Circa 4000 coppie italiane si rivolgono all'estero per trattamenti

05 maggio, 17:40
Procreazione: esperto, centri lowcost non sempre sicuri Procreazione: esperto, centri lowcost non sempre sicuri

'E'inammissibile che un paziente debba rivolgersi ad un centro all'estero per avere dei figli''. E' il commento del dottor Filippo Ubaldi, Direttore Centri di Medicina della Riproduzione Genera di Roma, sul caso della coppia italiana che si e' rivolta al centro di fecondazione assistita Clinica Matera Fertility Crete, a Creta, per avere un figlio con la fecondazione eterologa, vietata in Italia dalla legge 40. '' Negli ultimi anni con la tendenza sempre maggiore a ricercare una gravidanza dopo i 40 anni si assiste sempre piu' alla migrazione di coppie all'estero per ricorrere alla procreazione assistita eterologa. Si stima che ogni anno circa 4000 coppie Italiane si rivolgono all'estero per trattamenti che sono di ovodonazione nella quasi totalita' dei casi. Queste coppie che sono costrette ingiustamente a migrare all'estero molto spesso o per consigli sbagliati o per cercare di risparmiare si rivolgono a centri di scarsa qualita' dove per tener bassi i costi non seguono tutte le procedure di controllo indispensabili per la sicurezza dei pazienti. Basti pensare che lo stesso trattamento di ovodonazione puo' costare dai 20.000 euro negli Stati Uniti ai 6-8000 euro nei piu' accreditati Centri Spagnoli ai 3000 euro e anche meno in molti centri dell'Europa dell'Est, Grecia, Turchia ecc.

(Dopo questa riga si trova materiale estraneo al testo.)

Column: 41467_2024_48303_MOESM5_ESM.xlsx-diff_TO-GCN_levels-Gene_name; 41467_2024_48303_MOESM5_ESM.xlsx-diff_TO-GCN_levels-z-score
Genes (633): ADNP, ADNP2, AEBP2, AFF1, AFF2, AFF4, AHCTF1, AHRR, ALX4, AR, ARID1B, ARID2, ARID3A, ARID3B, ARID4A, ARID4B, ARID5A, ARID5B, ARNT, ARNT2, ASCL4, ATF2, ATF3, ATF4, ATMIN, ATOH8, BACH1, BARX2, BATF3, BAZ2A, BAZ2B, BCL11A, BCL11B, BCL6, BCLAF1, BHLHE40, BHLHE41, BLZF1, BMAL1, BMAL2, BNC1, CAMTA1, CAPN15, CARF, CARHSP1, CASZ1, CBFB, CDC5L, CDIP1, CEBPA, CEBPB, CEBPD, CEBPG, CEBPZ, CENPS, CENPT, CLOCK, CNBP, CPEB1, CREB1, CREB3L1, CREB3L2, CREB5, CREBL2, CREBRF, CREBZF, CREM, CSDE1, CSRNP1, CSRNP2, CSRNP3, CTCF, CUX2, DACH1, DACH2, DEAF1, DLX2, DLX3, DLX4, DLX5, DMBX1, DMTF1, DNAJC1, DNAJC2, E2F1, E2F3, E2F4, E2F5, E2F6, E2F7, E2F8, E4F1, EBF1, EBF2, EBF3, EGR1, EGR3, EGR4, EHF, ELF1, ELF2, ELF3, ELF5, ELK3, EMX1, EMX2, EN1, EOMES, EPAS1, ERG, ESR1, ESRRB, ESRRG, ETS1, ETS2, ETV1, ETV4, ETV5, ETV6, FLI1, FOS, FOSL2, FOXB1, FOXI3, FOXJ1, FOXK2, FOXM1, FOXN1, FOXN2, FOXN3, FOXO1, FOXO3, FOXO4, FOXO6, FOXP1, FOXP2, FOXP4, FOXS1, FUBP3, GABPA, GABPB1, GATA2, GATA3, GATA6, GATAD1, GATAD2A, GCM1, GLI1, GLI2, GLI3, GLIS1, GLIS2, GLMP, GMEB1, GMEB2, GPBP1L1, GRHL1, GRHL2, GRHL3, GSC, GTF2I, GTF2IRD1, GTF3A, GZF1, HAND2, HBP1, HDX, HES4, HES5, HESX1, HEY2, HEYL, HHEX, HIC1, HIC2, HIF1A, HINFP, HIVEP1, HIVEP2, HIVEP3, HLF, HLX, HMBOX1, HMG20A, HMG20B, HMGA1, HMGA2, HMGB1, HMGB2, HMGB3, HMGXB3, HMX1, HOPX, HOXA1, HOXA10, HOXA11, HOXA2, HOXA3, HOXA4, HOXA5, HOXA6, HOXA7, HOXA9, HOXB2, HOXB3, HOXB4, HOXB5, HOXB7, HOXB8, HOXB9, HOXC10, HOXC11, HOXC9, HOXD10, HOXD11, HOXD3, HOXD4, HOXD8, HOXD9, HSF2, HSF5, ID1, ID2, ID3, ID4, IKZF1, IKZF2, IKZF4, IKZF5, IRF1, IRF2, IRF4, IRF5, IRF6, IRF7, IRF8, IRF9, IRX1, IRX2, IRX3, IRX4, IRX6, JARID2, JAZF1, JDP2, JUN, JUND, KIAA1549, KLF10, KLF11, KLF12, KLF13, KLF15, KLF2, KLF3, KLF6, KLF7, L3MBTL1, LBX2, LCORL, LEF1, LHX6, LHX8, LHX9, LIN28B, LITAF, LMX1A, LMX1B, LRRFIP2, LYAR, MAF, MAF1, MAFB, MAFF, MAFG, MAFK, MAX, MBD3, MECOM, MEF2A, MEF2D, MEIS1, MEIS2, MEOX1, MEOX2, MIDEAS, MIER1, MITF, MKX, MLLT10, MLX, MLXIP, MNT, MSC, MSX1, MSX2, MTA1, MTA3, MTF1, MXD1, MXD4, MXI1, MYB, MYBL1, MYBL2, MYC, MYCL, MYCN, MYEF2, MYNN, MYOD1, MYSM1, NCOA1, NCOA3, NCOR1, NCOR2, NFAT5, NFATC1, NFATC2, NFATC3, NFE2L1, NFE2L2, NFIA, NFIC, NFIX, NFKB1, NFKB2, NFRKB, NFX1, NFXL1, NFYA, NFYB, NFYC, NKRF, NKX6-1, NOTO, NPAS2, NPAS3, NR0B1, NR1D2, NR1H3, NR2C1, NR2C2, NR2F2, NR2F6, NR3C1, NR3C2, NR4A1, NR4A2, NR4A3, NR5A2, NR6A1, NRF1, ONECUT1, OSR1, OSR2, OTX1, PATZ1, PAWR, PAX1, PAX3, PAX7, PAXBP1, PBRM1, PBX1, PBX3, PBX4, PHB1, PHTF1, PIAS1, PIAS4, PITX1, PITX2, PKNOX1, PKNOX2, PLAG1, PLAGL1, PLAGL2, PLEK, PMS1, POU2F1, POU6F1, POU6F2, PPARA, PPARD, PPARG, PRDM15, PRDM2, PRDM4, PRDM5, PREB, PROX1, PRRX1, PRRX2, PURA, PURG, RAD54L, RARA, RARB, RBPJ, RCOR1, RCOR3, REL, RFX2, RFX5, RFXANK, RLF, RORA, RREB1, RUNX1, RUNX2, RUNX3, RXRA, RXRG, SALL4, SATB1, SATB2, SCRT2, SCX, SETDB1, SETDB2, SFPQ, SHOX, SIM1, SIX1, SIX2, SLC2A4RG, SMAD1, SMAD3, SMAD5, SMAD6, SMAD9, SMARCA1, SMARCA5, SMARCC1, SMARCC2, SMARCE1, SNAI1, SNAPC4, SOX10, SOX12, SOX13, SOX14, SOX17, SOX18, SOX21, SOX4, SOX5, SOX6, SOX8, SOX9, SP1, SP2, SP3, SP4, SP5, SPI1, SREBF1, SREBF2, SRF, SSRP1, STAT1, STAT3, STAT4, STAT6, TADA2A, TAL1, TBX1, TBX15, TBX18, TBX2, TBX20, TBX3, TBX4, TCF12, TCF15, TCF21, TCF25, TCF3, TCF7, TCF7L2, TCFL5, TEAD1, TEAD3, TEAD4, TEF, TERF1, TERF2, TET2, TF, TFAM, TFAP2A, TFAP2B, TFAP2C, TFAP2E, TFAP4, TFB1M, TFCP2, TFCP2L1, TFDP2, TFEB, TGIF1, TGIF2, THAP12, THAP4, THAP5, THRA, THRB, THYN1, TMF1, TOX3, TP63, TP73, TRERF1, TRPS1, TSC22D1, TSC22D2, TSHZ1, TSHZ2, TSHZ3, TUB, TULP4, TWIST1, TWIST2, UBP1, USF1, USF3, VDR, VEZF1, VSX1, WDHD1, XBP1, YBX1, YBX3, YEATS4, YY2, ZBED4, ZBTB11, ZBTB14, ZBTB17, ZBTB18, ZBTB2, ZBTB20, ZBTB21, ZBTB24, ZBTB25, ZBTB26, ZBTB32, ZBTB33, ZBTB34, ZBTB37, ZBTB38, ZBTB39, ZBTB43, ZBTB44, ZBTB45, ZBTB46, ZBTB47, ZBTB48, ZBTB49, ZBTB6, ZBTB7A, ZBTB8A, ZEB1, ZEB2, ZFAT, ZFHX3, ZFHX4, ZFP36L1, ZFP36L2, ZFP64, ZFP92, ZFPM1, ZGPAT, ZHX2, ZHX3, ZIC1, ZIC2, ZIC3, ZIC4, ZMAT3, ZMIZ1, ZNF142, ZNF143, ZNF148, ZNF236, ZNF276, ZNF277, ZNF292, ZNF302, ZNF318, ZNF319, ZNF326, ZNF335, ZNF341, ZNF362, ZNF384, ZNF395, ZNF407, ZNF410, ZNF414, ZNF423, ZNF438, ZNF512, ZNF512B, ZNF516, ZNF518A, ZNF518B, ZNF521, ZNF536, ZNF592, ZNF609, ZNF618, ZNF622, ZNF639, ZNF644, ZNF652, ZNF654, ZNF687, ZNF692, ZNF704, ZNF706, ZNF710, ZNF711, ZNF740, ZNF750, ZNF76, ZNF770, ZNF800, ZNF821, ZNF827, ZNFX1, ZXDC
Paper: PMC12289854
Gene lists read by software from the paper's tables and supplementary files (Rummagene). Names were converted to human gene symbols, whatever the organism studied; row order is not kept.

Column: 535_2025_Article_2253.nxml-Table_2-Unnamed_0
Genes (9): ATM BRAF BRCA1 BRCA2 ERBB2 FGFR1 MDM2 PALB2 PTEN
Paper: PMC4801190
Source: Rummagene, which extracts columns of genes from supplementary tables. Genes are given as human symbols even where the study used another organism, and not in the table's order.

Column: pone.0151736.s005.xlsx-ECM_Label_free_Quantitation-Gene_names
Caption: moderate fibrosis (F2); 14 in severe fibrosis (F3); and 10 in bridging fibrosis (F4) (**S2 Table**)  Supplementary Table II.Clinicopathological features of Fibrotic Patients and Label free proteomic analysis.(XLSX)  Click here for additional data file
Genes (48): ANGPTL6, ANXA7, BGN, C1QC, COL10A1, COL12A1, COL14A1, COL16A1, COL18A1, COL1A1, COL1A2, COL3A1, COL4A1, COL4A2, COL5A1, COL5A2, COL5A3, COL6A1, COL6A2, COL6A3, EFEMP1, ELN, EMILIN1, FBLN5, FBN1, FGA, FGB, FGG, FN1, HSPG2, INHBE, LAMA5, LAMB2, LAMC1, LGALS1, LTBP1, LTBP4, LUM, MFAP2, MFAP4, PRG2, PRG4, TGFBI, TGM2, TIMP3, TNC, TNXB, VTN

Column: pone.0151736.s006.xlsx-Sheet1-Gene_names
Caption: by the ratio of the ratios and the resulting values converted in fold changes (**S3 Table**)  Supplementary Table III.Protein abundance ratios of F2/F1, F3/F2 and F4/F3 fibrotic stages.(XLSX)  Click here for additional data file
Genes (47): ANGPTL6, ANXA7, BGN, C1QC, COL10A1, COL12A1, COL14A1, COL16A1, COL18A1, COL1A1, COL1A2, COL3A1, COL4A1, COL4A2, COL5A1, COL5A2, COL6A1, COL6A2, COL6A3, EFEMP1, ELN, EMILIN1, FBLN5, FBN1, FGA, FGB, FGG, FN1, HSPG2, INHBE, LAMA5, LAMB2, LAMC1, LGALS1, LTBP1, LTBP4, LUM, MFAP2, MFAP4, PRG2, PRG4, TGFBI, TGM2, TIMP3, TNC, TNXB, VTN

Column: pone.0151736.s004.xls-A_Complete_MS_Data_Set-Gene_names
Caption: while non-collagenous proteins and proteoglycans contributed to 28,81% and 6,35%, respectively. (Fig 1D and **S1 Table**)  Supplementary Table I.Proteomic Results from one human decellularized liver biopsy with low fibrosis.(XLS)  Click here for additional data file
Genes (35): AMBP, BGN, COL14A1, COL1A1, COL1A2, COL21A1, COL23A1, COL26A1, COL2A1, COL3A1, COL4A1, COL4A2, COL5A2, COL5A3, COL6A1, COL6A2, COL6A3, DPT, ELN, EMILIN1, FBN1, FGA, FGB, FGG, FN1, HSPG2, LUM, MMRN1, MUC2, POSTN, TGFBI, TGM2, TNC, TNXB, VTN
Gene lists read by software from the paper's tables and supplementary files (Rummagene). Names were converted to human gene symbols, whatever the organism studied; row order is not kept.

Genes (25): ABO, ADAMTS7, ANKS1A, CELSR2, CNNM2, COL4A1, CXCL12, HHIPL1, HNF1A, KCNE2, LPA, MIA3, MRAS, PCSK9, PHACTR1, PLPP3, RASD1, SH2B3, SMARCA4, SMG6, TCF21, UBE2Z, WDR12, ZC3HC1, ZPR1
Column: AMS-20-5-192147.nxml-Table_II-Gene

Paper: PMC11623186
Paper: PMC12166406
Source: Rummagene, which extracts columns of genes from supplementary tables. Genes are given as human symbols even where the study used another organism, and not in the table's order.

Column: mmc3.pdf-0-NDUFA5
Genes (10): NDUFS1, NDUFV2, NDUFA9, NDUFB7, ECSIT, NDUFB5, NDUFAF4, NDUFS4, NDUFS2, NDUFS6

Column: mmc3.pdf-3-AMPKα
Genes (7): H6PD, HMGCR, KEAP1, NRF1, HMOX1, NQO1, SOD2

Column: mmc3.pdf-4-p62_Anti-
Genes (11): NQO1, GLRX, GLRX2, SOD2, HMOX1, PRDX1, TXNRD1, GSR, KEAP1, NNT, GCLM

Column: mmc3.pdf-5-Unnamed_9
Genes (6): IDH1, MDH2, SAMHD1, MTHFD1L, IDH2, SHMT1

Column: mmc3.pdf-6-Unnamed_9
Genes (9): MTHFD1L, MDH1, SHMT1, PHGDH, IDH1, SAMHD1, SHMT2, IDH2, MDH2

Column: mmc4.pdf-0-Unnamed_15
Genes (7): HK2, TCP1, PRPS2, PRPSAP2, AK2, PRPS1, CAD
Column: 12967_2023_4228_MOESM7_ESM.xlsx-Specifically_identified_protein-Unnamed_1
Genes (426): UBQLN2 HNRNPA0 GADD45GIP1 LCAT CARHSP1 EPN1 FARS2 TSNAX UFM1 RPL30 COMTD1 TMED1 DCK SEPTIN1 LARS1 LCLAT1 ABHD14B GORASP2 BNIP2 CTDSP1 DAG1 IFT25 BID UBA5 HEXB PYGM KCNAB2 HM13 DYNLT3 COPS6 XPO4 RABGGTA NAGK BCS1L UCHL3 BCAP29 AMT DLG1 EIF1AX VARS1 SFT2D2 RNASE1 ACOT13 OSGEP MTMR9 EPHX1 DARS1 SDC1 PIK3R4 CTIF BET1 SAMD14 NMD3 TPD52 MSRA ANKMY2 STX5 EPRS1 GSTM1 BLTP1 ADAMDEC1 UBL7 NUDT2 RBM38 EIF3J STK38L MCTS1 GALNT4 WARS1 CIAO2A SEH1L NUBP2 TRAPPC3 FXN GNAI3 NUDT4 CLIC5 SPRYD4 NME2 RMDN3 LGALS12 UQCRFS1 ABCC3 TRAM2 BSDC1 NDUFB1 STING1 CLEC16A GXYLT1 IMPACT DYNLRB1 TECPR2 TMEM87B TRPM8 DENND2C VPS54 ANO10 ASCC3 NPLOC4 NCAM1 MICALL2 MTMR3 GOLM2 FCHSD1 FKBP1B RPS5 DCP1A RPLP0 NFU1 HLA-DPA1 ICAM3 ECI1 GALK2 MBOAT2 REEP5 PRTFDC1 LAMTOR5 MRPS7 NUDT3 RALGAPA1 SLC30A5 TESK2 COX6B1 FIS1 PACS2 BLOC1S6 ACTB MT-ND3 SEC13 RINL RIGI PAXX CERS2 ZPR1 CPNE2 GLCE CDC26 MSI2 DGKZ SMN1 CAMK2D RMDN2 PACC1 RPA2 PSMF1 UBE2L6 SSR1 PITPNA GSTZ1 LRRC57 DAP COPS3 TMPPE MT-ND2 MYCBP CDK2 ACOT8 EIF5B MPV17 RWDD1 GALNT1 SARS1 HACL2 SLC25A13 SLC27A2 TRAM1 LIPA CRACD GTPBP1 MFN2 MAOB PARD3 REEP3 TSC22D4 CSNK1G3 GUK1 IMPDH2 BMP1 ELOC EBP NAPB CRIP2 GLMN FERMT1 EIF4B DNAJB2 MCCC1 CTSB CXCL12 MYG1 TOM1 P2RY8 EVI5L AGK DEGS1 GSK3B SLC35B4 FOCAD BCKDK ARHGAP35 DENND2D CDK5RAP3 PEDS1 DCTN6 LRRC40 CEPT1 NUDT1 ERLIN2 PIP4P1 ITPRID2 CERT1 EMP3 DNPH1 RAB38 POGLUT1 AIMP2 ACP2 GLRX5 SUMF2 MON1A MCCC2 DYNLL2 CYP20A1 NUP93 H4C1 SDC4 NENF KDSR SIGMAR1 HLA-DRA PPIL1 ADD1 GNPAT ARMC6 TXNDC12 RBM8A RARS1 SPG21 ORMDL1 GMFB ATG5 MT-ATP6 CZIB PPP2R5D DNAJB4 CDSN RPE AARS1 BTN3A2 HIP1 RNF126 PPP1CC UBE2G2 FNTA AGRN HNRNPAB DDX17 GSAP TARS3 MRPL53 INPP4B DIPK2A GCSH AGAP2 MVB12B CDC16 RHEB UBE2V1 HAGH HGFAC SLC12A2 UBE3B NDUFB10 CTBP1 DTX3L SMAD2 UBXN4 VMA21 CHKB ALG10 RCC2 PLOD3 CRK ATL3 TMED4 COX20 CEP44 IDH3B RHD GSTM5 CCZ1 STUM TBCEL GPD1L AP2S1 MRPL4 BTF3L4 ARGLU1 RANBP9 RALGAPB RASAL2 GMPPA SBDS CNOT6 PPIL3 P4HA1 TMEM167A SF3B3 BZW1 HARS1 RAB9A DHRS4 PNPT1 PCBD2 ERGIC3 SEC24D SEPSECS ATP5MF SF3B2 SLC25A20 COA3 MIMS2 HEBP2 CARS1 RAB8B SNF8 RAB11A BABAM2 GAB3 RELL1 GMFG SNX6 C1orf50 TMEM87A OGFRL1 RILP SNX16 RMC1 CSDE1 CSNK1A1 CKAP5 RIT1 MYO1F PSMD8 UBN2 MLST8 UQCRQ TBL1XR1 HYCC1 SEC16A SMIM13 ALG5 AK3 PBDC1 DDI2 GALNT2 MARS1 MACF1 SLC12A9 WIPI1 CMC2 CD300A ISOC2 ECHS1 LYPLAL1 NDUFAF3 TCP11L1 ADPRH GPX4 ITPRIP COG6 CHMP2A KRTCAP2 CC2D1B DYNLL1 TMED5 NGLY1 HIKESHI HIBADH CCDC28B YARS1 ARL1 PLEKHF2 SEC24A CBFB PKD2 PIGS ADK AIMP1 RETREG3 GLTP EXOC2 MIX23 SDF2L1 HEBP1 SPCS3 SLC33A1 PRAF2 BORCS7 TRMT112 C17orf75 KATNB1 TMEM43 AGO1 NPC2 PSME2 TRIP13 ZC3H15 RPS28 TRIP4 SCAMP1 KGD4 VPS37B MRPL12 MAPKAPK2 QARS1 HNRNPR OXSM CEP112 PDK2 SNX12 PCBP2 MAVS IARS1 CLCC1 EFL1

Questa variabilita' di costi si riflette spesso sui risultati clinici ma cosa piu' grave su un maggior rischio per i pazienti di andare incontro a serie complicanze per se stessi e i nascituri. Una soluzione al problema, non potendo per il momento cambiare la legge e' sicuramente quello di rivolgersi a Centri stranieri seri che effettuano tutti i controlli e gli esami richiesti sia alle coppie che alle donatrici" conclude il direttore dei centri Genera.